Made in Beautiful (La belle province) : le Québec dans toutes ses zones grises

Crédit photo: Valérie Remise

1995 : le camp du Non l’emporte de peu sur le Oui. Les espoirs renouvelés d’une société distincte se dissipent, laissant un goût amer dans la bouche. Chez Linda, les conversations fusent malgré les costumes clownesques portés par les personnages en cette soirée d’Halloween. C’est comme ça. Malgré la discorde, les rivalités et les opinions polarisées, la famille de Linda se réunit chaque Halloween. En plus de voir la famille évoluer, c’est toute l’histoire et les bouleversements nationaux et internationaux des 25 dernières années que l’on passe en revue. 

Dans le froid glacial de janvier, la pièce Made in Beautiful (La belle province) agit étrangement comme une claque au visage et un baume sur le cœur. Confrontés à cette famille chaotique mais tellement humaine, on reconnaît des visages, on identifie les membres de notre propre tribu et on se rappelle aisément des débats ayant pris toutes sortes de tournures inattendues. D’un moment à un autre dans la pièce, le personnage que l’on a jugé plus tôt devient celui qui nous plaît le plus. On fait face au fossé générationnel qui se creuse de plus en plus au Québec : il n’y a qu’à regarder les nouvelles pour le constater. Le spectateur pénètre dans l’univers de l’auteur-metteur en scène avec une aisance naturelle et observe le récit qui se déroule sous ses yeux comme l’étrange reflet de sa propre histoire. Les mots tantôt poétiques, tantôt incisifs d’Olivier Arteau viennent tisser un portrait représentatif familial et social de notre société québécoise, et ce, d’hier à aujourd’hui. Parsemé de références qui plairont aux spectateurs de tous âges, Made in Beautiful (La belle province) est un terrain de jeu inclusif pour quiconque souhaite s’y aventurer. 

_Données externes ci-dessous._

One subsystem of Oscillatoria-nigro-viridis (paromita98/RECONSTRUCTION-OF-GENOME-SCALE-METABOLIC-MODEL), a genome-scale metabolic model of an organism or community that the file does not name: 4 reactions.

1. ATP:4-amino-5-hydroxymethyl-2-methylpyrimidine 5-phosphotransferase, EC 2.7.1.49
   ATP + Toxopyrimidine → H+ + ADP + 4-Amino-5-phosphomethyl-2-methylpyrimidine  (cytosol)

2. ATP:4-amino-2-methyl-5-phosphomethylpyrimidine phosphotransferase, EC 2.7.4.7
   H+ + ATP + 4-Amino-5-phosphomethyl-2-methylpyrimidine ⇌ ADP + 4-Amino-2-methyl-5-diphosphomethylpyrimidine  (cytosol)

3. 2-methyl-4-amino-5-hydroxymethylpyrimidine-diphosphate:4-methyl-5-(2-phosphoethyl)-thiazole 2-methyl-4-aminopyridine-5-methenyltransferase, EC 2.5.1.3
   4-Methyl-5--2-phosphoethyl-thiazole + 4-Amino-2-methyl-5-diphosphomethylpyrimidine → PPi + Thiamine phosphate  (cytosol)

4. thiamine-phosphate diphosphorylase, EC 2.5.1.3
   H+ + 4-Amino-2-methyl-5-diphosphomethylpyrimidine + 2-(2-Carboxy-4-methylthiazol-5-yl)ethyl phosphate → PPi + CO2 + Thiamine phosphate  (cytosol)

Subsystem: thiamine salvage IV (yeast)
Fatty acid biosynthesis in an organism or community that the file does not name
Subsystem of bin3.fa_assembly.RAST.mdl (vicru93/Community-scale-metabolic-modelling-in-AD), a genome-scale metabolic model of an organism or community that the file does not name. It holds 3 reactions and 5 genes.
The model file names no subsystems; reactions are grouped by the subsystem or pathway that their identifiers have in BiGG, VMH, KEGG or MetaCyc.

- ATP + H2CO3 + Holo-[carboxylase] -> ADP + Phosphate + H+ + Carboxybiotin-carboxyl-carrier protein in the cytosol. biotin-carboxyl-carrier-protein:carbon-dioxide ligase (ADP-forming) (EC 6.3.4.14), encoded by bin3.fa_assembly.RAST.CDS.1220.
- ATP + CoA + hexadecenoate -> PPi + AMP + Hexadecenoyl-CoA in the cytosol. fatty-acid--CoA ligase (hexadecenoate), peroxisomal, encoded by bin3.fa_assembly.RAST.CDS.3084_mRNA and bin3.fa_assembly.RAST.CDS.3084 and bin3.fa_assembly.RAST.CDS.1001_mRNA and bin3.fa_assembly.RAST.CDS.1001.
- ATP + CoA + Palmitate -> PPi + AMP + H+ + Palmitoyl-CoA in the cytosol. Palmitate:CoA ligase (AMP-forming) (EC 6.2.1.3), encoded by bin3.fa_assembly.RAST.CDS.3084_mRNA and bin3.fa_assembly.RAST.CDS.3084 and bin3.fa_assembly.RAST.CDS.1001_mRNA and bin3.fa_assembly.RAST.CDS.1001.

Genes: bin3.fa_assembly.RAST.CDS.1220, bin3.fa_assembly.RAST.CDS.3084_mRNA, bin3.fa_assembly.RAST.CDS.3084, bin3.fa_assembly.RAST.CDS.1001_mRNA, bin3.fa_assembly.RAST.CDS.1001
One subsystem of Model Exported from COBRA Toolbox (arendma/COMMIT), a genome-scale metabolic model of Chlamydomonas reinhardtii: 49 reactions and 55 genes.

- alpha-D-glucose ⇌ beta-D-glucose in the cytosol. Aldose 1-epimerase (EC 5.1.3.3), encoded by Cre06.g262050.t1.2.
- ATP + beta-D-glucose → ADP + beta-D-glucose 6-phosphate + H+ in the cytosol. Glucokinase/hexokinase (glc-B), encoded by Cre01.g032700.t1.2 or Cre02.g117500.t1.2.
- alpha-D-glucose 6 phosphate ⇌ beta-D-glucose 6-phosphate in the cytosol. Glucose-6-phosphate epimerase (EC 5.1.3.15, 5.3.1.9), encoded by Cre03.g175400.t1.2 or Cre03.g175400.t2.1 or Cre07.g347100.t1.2 or Cre16.g677450.t1.2.
- beta-D-glucose 6-phosphate ⇌ beta-D-Fructose 6-phosphate in the cytosol. glucose-6-phosphate isomerase (g6p-B), encoded by Cre03.g175400.t1.2 or Cre03.g175400.t2.1.
- alpha-D-glucose 6 phosphate ⇌ beta-D-Fructose 6-phosphate in the cytosol. glucose-6-phosphate isomerase (g6p-A) (EC 5.3.1.9), encoded by Cre03.g175400.t1.2 or Cre03.g175400.t2.1.
- beta-D-Fructose 1,6-bisphosphate ⇌ Dihydroxyacetone phosphate + D-glyceraldehyde 3-phosphate in the flagellum. fructose-bisphosphate aldolase, flagellar (EC 4.1.2.13), encoded by Cre02.g093450.t1.2 or Cre02.g115650.t1.2.
- D-glyceraldehyde 3-phosphate + NAD+ + Phosphate ⇌ 3-Phospho-D-glyceroyl phosphate + H+ + NADH in the flagellum. glyceraldehyde-3-phosphate dehydrogenase (NAD). flagellar (EC 1.2.1.12, 1.2.1.59), encoded by Cre07.g354200.t1.2.
- 3-Phospho-D-glyceroyl phosphate + ADP ⇌ 3-Phospho-D-glycerate + ATP in the flagellum. phosphoglycerate kinase, flagellar (EC 2.7.2.3), no gene assigned.
- 3-Phospho-D-glycerate ⇌ D-Glycerate 2-phosphate in the flagellum. phosphoglycerate mutase, flagellar (EC 5.4.2.1, 5.4.2.11, 5.4.2.12), encoded by Cre10.g460300.t1.2 or Cre12.g518950.t1.2 or Cre12.g527400.t1.1 or Cre03.g166950.t1.2 or Cre03.g182300.t1.1 or Cre06.g272050.t1.2 or Cre05.g232550.t1.2.
- D-Glycerate 2-phosphate ⇌ H2O + Phosphoenolpyruvate in the flagellum. enolase, flagellar (EC 4.2.1.11), encoded by Cre12.g513200.t1.2.
- ADP + H+ + Phosphoenolpyruvate → ATP + Pyruvate in the flagellum. pyruvate kinase, flagellar (EC 2.7.1.40), encoded by Cre12.g533550.t1.1 or Cre10.g426292.t1.1 or Cre05.g234700.t1.1 or Cre03.g144847.t1.1 or Cre02.g147900.t1.1 or Cre02.g147900.t2.1 or Cre02.g147900.t3.1 or Cre02.g147900.t4.1.
- beta-D-Fructose 1,6-bisphosphate ⇌ Dihydroxyacetone phosphate + D-glyceraldehyde 3-phosphate in the mitochondria. fructose-bisphosphate aldolase, mitochondria (EC 4.1.2.13), encoded by Cre02.g093450.t1.2 or Cre05.g234550.t1.2 or Cre05.g234550.t2.1.
- D-glyceraldehyde 3-phosphate + NAD+ + Phosphate ⇌ 3-Phospho-D-glyceroyl phosphate + H+ + NADH in the mitochondria. glyceraldehyde 3-phosphate dehydrogenase (NAD), mitochondria (EC 1.2.1.12, 1.2.1.59), encoded by Cre12.g485150.t1.2.
- 3-Phospho-D-glyceroyl phosphate + ADP ⇌ 3-Phospho-D-glycerate + ATP in the mitochondria. phosphoglycerate kinase, mitochondrial (EC 2.7.2.3), no gene assigned.
- 3-Phospho-D-glycerate ⇌ D-Glycerate 2-phosphate in the mitochondria. phosphoglycerate mutase, mitochondria (EC 5.4.2.1, 5.4.2.11, 5.4.2.12), encoded by Cre10.g460300.t1.2 or Cre12.g518950.t1.2 or Cre12.g527400.t1.1 or Cre03.g166950.t1.2 or Cre03.g182300.t1.1 or Cre06.g272050.t1.2 or Cre05.g232550.t1.2.
- D-Glycerate 2-phosphate ⇌ H2O + Phosphoenolpyruvate in the mitochondria. enolase, mitochondria (EC 4.2.1.11), encoded by Cre12.g513200.t1.2.
- ADP + H+ + Phosphoenolpyruvate → ATP + Pyruvate in the mitochondria. pyruvate kinase, mitochondrial (EC 2.7.1.40), encoded by Cre12.g533550.t1.1 or Cre10.g426292.t1.1 or Cre05.g234700.t1.1 or Cre03.g144847.t1.1 or Cre02.g147900.t1.1 or Cre02.g147900.t2.1 or Cre02.g147900.t3.1 or Cre02.g147900.t4.1.
- H+ + Pyruvate + Thiamine diphosphate → 2-(alpha-Hydroxyethyl)thiamine diphosphate + CO2 in the mitochondria. pyruvate dehydrogenase (lipoamide), mitochondrial irreversible (EC 1.2.4.1, 2.2.1.6, 4.1.1.1), encoded by (Cre16.g677026.t1.1 and Cre07.g337650.t1.2) or (Cre16.g677026.t1.1 and Cre03.g165700.t1.1) or (Cre01.g055453.t1.1 and Cre09.g386758.t1.1).
- 2-(alpha-Hydroxyethyl)thiamine diphosphate + Lipoamide → S-Acetyldihydrolipoamide + Thiamine diphosphate in the mitochondria. Pyruvate dehydrogenase (lipoamide), mitochondrial irreversible (EC 1.2.4.1), encoded by (Cre16.g677026.t1.1 and Cre07.g337650.t1.2) or (Cre16.g677026.t1.1 and Cre03.g165700.t1.1) or (Cre01.g055453.t1.1 and Cre09.g386758.t1.1).
- S-Acetyldihydrolipoamide + CoA ⇌ Acetyl-CoA + Dihydrolipoamide in the mitochondria. pyruvate dehydrogenase (dihydrolipoamide acetyltransferase) (EC 2.3.1.12, 2.3.1.168), encoded by Cre06.g252550.t1.1 or Cre09.g386735.t1.1.
- Dihydrolipoamide + NAD+ ⇌ H+ + Lipoamide + NADH in the mitochondria. dihydrolipoamide dehydrogenase (E3), mitochondrial, encoded by Cre18.g749847.t1.1 or Cre18.g749847.t2.1.
- 2-(alpha-Hydroxyethyl)thiamine diphosphate → Acetaldehyde + Thiamine diphosphate in the mitochondria. Pyruvate decarboxylase (EC 4.1.1.1), encoded by Cre03.g165700.t1.1.
- D-Glucose 1-phosphate ⇌ alpha-D-glucose 6 phosphate in the cytosol. phosphoglucomutase (EC 5.4.2.2, 5.4.2.5), encoded by Cre01.g012600.t1.1 or Cre06.g278210.t1.1.
- D-Glucose 1-phosphate ⇌ alpha-D-glucose 6 phosphate in the chloroplast. phosphoglucomutase, chloroplast (EC 5.4.2.2, 5.4.2.5), encoded by Cre06.g278210.t1.1.
- alpha-D-glucose 6 phosphate ⇌ beta-D-glucose 6-phosphate in the chloroplast. glucose-6-phosphate epimerase, chloroplast (EC 5.1.3.15, 5.3.1.9), encoded by Cre03.g175400.t1.2 or Cre03.g175400.t2.1 or Cre07.g347100.t1.2 or Cre16.g677450.t1.2.
- beta-D-glucose 6-phosphate ⇌ beta-D-Fructose 6-phosphate in the chloroplast. glucose-6-phosphate isomerase, chloroplast (g6p-B) (EC 5.3.1.9), encoded by Cre03.g175400.t1.2 or Cre03.g175400.t2.1.
- alpha-D-glucose 6 phosphate ⇌ beta-D-Fructose 6-phosphate in the chloroplast. glucose-6-phosphate isomerase, chloroplast (g6p-A) (EC 5.3.1.9), encoded by Cre03.g175400.t1.2 or Cre03.g175400.t2.1.
- ATP + beta-D-Fructose 6-phosphate → ADP + beta-D-Fructose 1,6-bisphosphate + H+ in the chloroplast. phosphofructokinase (EC 2.7.1.11), encoded by Cre12.g553250.t1.2 or Cre06.g262900.t1.2 or Cre11.g467552.t1.1. Closed in the default model.
- beta-D-Fructose 1,6-bisphosphate → Dihydroxyacetone phosphate + D-glyceraldehyde 3-phosphate in the chloroplast. fructose-bisphosphate aldolase (EC 4.1.2.13), encoded by Cre01.g006950.t1.1 or Cre01.g006950.t2.1 or Cre02.g093450.t1.2. Closed in the default model.
- Dihydroxyacetone phosphate ⇌ D-glyceraldehyde 3-phosphate in the chloroplast. triosephosphate isomerase (EC 5.3.1.1), encoded by Cre01.g029300.t1.2.
- D-glyceraldehyde 3-phosphate + NAD+ + Phosphate ⇌ 3-Phospho-D-glyceroyl phosphate + H+ + NADH in the chloroplast. glyceraldehyde 3-phosphate dehydrogenase (NAD) (EC 1.2.1.12, 1.2.1.59), encoded by Cre01.g010900.t1.2 or Cre12.g485150.t1.2.
- 3-Phospho-D-glyceroyl phosphate + H2O → 3-Phospho-D-glycerate + H+ + Phosphate in the chloroplast. Acylphosphatase, chloroplast (EC 3.6.1.7), encoded by Cre12.g541850.t1.2.
- 3-Phospho-D-glyceroyl phosphate + ADP ⇌ 3-Phospho-D-glycerate + ATP in the chloroplast. phosphoglycerate kinase, chloroplast (EC 2.7.2.3), encoded by Cre11.g467770.t1.1.
- H+ + PQQ (Pyrroloquinoline-quinone) oxidized form ⇌ PQQ (pyrroloquinoline-quinone) reduced form in the glyoxysome. Pyrroloquinoline-quinone maintenance, no gene assigned.
- Ethanol + PQQ (Pyrroloquinoline-quinone) oxidized form → Acetaldehyde + H+ + PQQ (pyrroloquinoline-quinone) reduced form in the glyoxysome. alcohol dehydrogenase, no gene assigned.
- ATP + alpha-D-glucose → ADP + alpha-D-glucose 6 phosphate + H+ in the cytosol. Glucokinase/hexokinase (glc-A) (EC 2.7.1.1, 2.7.1.2), encoded by Cre01.g032700.t1.2 or Cre02.g117500.t1.2.
- ATP + alpha-D-glucose → ADP + alpha-D-glucose 6 phosphate + H+ in the chloroplast. Glucokinase/hexokinase, chloroplast (glc-A) (EC 2.7.1.1, 2.7.1.2), encoded by Cre01.g032700.t1.2 or Cre02.g117500.t1.2.
- ATP + beta-D-glucose → ADP + beta-D-glucose 6-phosphate + H+ in the chloroplast. Glucokinase/hexokinase, chloroplast (glc-B), encoded by Cre01.g032700.t1.2 or Cre02.g117500.t1.2.
- D-Glycerate 2-phosphate ⇌ H2O + Phosphoenolpyruvate in the cytosol. enolase (EC 4.2.1.11), encoded by Cre12.g513200.t1.2.
- ADP + H+ + Phosphoenolpyruvate → ATP + Pyruvate in the cytosol. pyruvate kinase (EC 2.7.1.40), encoded by Cre12.g533550.t1.1 or Cre06.g280950.t1.2 or Cre10.g426292.t1.1 or Cre05.g234700.t1.1 or Cre03.g144847.t1.1 or Cre02.g147900.t1.1 or Cre02.g147900.t2.1 or Cre02.g147900.t3.1 or Cre02.g147900.t4.1.
- 3-Phospho-D-glycerate ⇌ D-Glycerate 2-phosphate in the cytosol. phosphoglycerate mutase (EC 5.4.2.1, 5.4.2.11, 5.4.2.12), encoded by Cre10.g460300.t1.2 or Cre12.g518950.t1.2 or Cre12.g527400.t1.1 or Cre03.g166950.t1.2 or Cre03.g182300.t1.1 or Cre06.g272050.t1.2 or Cre05.g232550.t1.2.
- 3-Phospho-D-glyceroyl phosphate + H2O → 3-Phospho-D-glycerate + H+ + Phosphate in the cytosol. Acylphosphatase, encoded by Cre12.g541850.t1.2.
- 3-Phospho-D-glycerate + ATP ⇌ 3-Phospho-D-glyceroyl phosphate + ADP in the cytosol. phosphoglycerate kinase (EC 2.7.2.3), encoded by Cre07.g354250.t1.2.
- 3-Phospho-D-glyceroyl phosphate + H+ + NADH → D-glyceraldehyde 3-phosphate + NAD+ + Phosphate in the cytosol. glyceraldehyde-3-phosphate dehydrogenase (phosphorylating), encoded by Cre07.g354200.t1.2.
- S-Acetyldihydrolipoamide + CoA ⇌ Acetyl-CoA + Dihydrolipoamide in the chloroplast. pyruvate dehydrogenase (dihydrolipoamide acetyltransferase), chloroplast (EC 2.3.1.12, 2.3.1.168), encoded by Cre03.g158900.t1.2.
- Dihydrolipoamide + NAD+ ⇌ H+ + Lipoamide + NADH in the chloroplast. dihydrolipoamide dehydrogenase (E3), chloroplast (EC 1.8.1, 1.8.1.4), encoded by Cre01.g016500.t1.1.
- 2-(alpha-Hydroxyethyl)thiamine diphosphate + Lipoamide → S-Acetyldihydrolipoamide + Thiamine diphosphate in the chloroplast. Pyruvate dehydrogenase (lipoamide), chloroplast irreversible (EC 1.2.4.1), encoded by (Cre02.g099850.t1.1 and Cre03.g194200.t1.2) or (Cre01.g055453.t1.1 and Cre09.g386758.t1.1).
- H+ + Pyruvate + Thiamine diphosphate → 2-(alpha-Hydroxyethyl)thiamine diphosphate + CO2 in the chloroplast. pyruvate dehydrogenase (acetyl-transferring) (EC 1.2.4.1, 2.2.1.6, 4.1.1.1), encoded by (Cre02.g099850.t1.1 and Cre03.g194200.t1.2) or (Cre01.g055453.t1.1 and Cre09.g386758.t1.1).
- 2-(alpha-Hydroxyethyl)thiamine diphosphate → Acetaldehyde + Thiamine diphosphate in the chloroplast. Pyruvate decarboxylase, chloroplast (EC 4.1.1.1), no gene assigned.

Subsystem: Glycolysis / Gluconeogenesis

Dans une mise en scène habilement ficelée avec quelques artifices, Olivier Arteau peut, sans jamais tomber dans l’excès, compter sur une magnifique distribution pour livrer son texte. Les interprètes arrivent tous à tirer leur épingle du jeu dans une distribution variée et solide. Le plaisir qu’ils ont à jouer ensemble est tangible et ne fait qu’amplifier les relations familiales mises en lumière dans la pièce. Devant le rythme rapide des tableaux présentés, représentatifs (selon Olivier Arteau) des modes de vie effrénés nord-américains, les acteurs jouent gros, presque de manière caricaturale, parfois tout en subtilité, laissant le plaisir aux spectateurs de se laisser surprendre d’une scène à une autre. Je salue le jeu d’Ariel Charest dans le rôle de la tante Cynthia. En plus de sa présence naturelle et de son charisme sur scène, l’interprète nous livre un personnage aux multiples facettes, tout en nuances, nous arrachant des rires bien gras pour mieux nous faire pleurer au prochain détour. 

Made in Beautiful (La belle province), c’est une histoire de famille, c’est l’histoire de notre province. Sur scène, les Québécois au langage coloré mis en scène par Olivier Arteau s’offrent à nous dans toute leur beauté et leur laideur, loin d’une vision manichéenne, en explorant toutes les nuances humaines. La pièce est présentée au Centre du Théâtre d’Aujourd’hui jusqu’au 5 février 2020.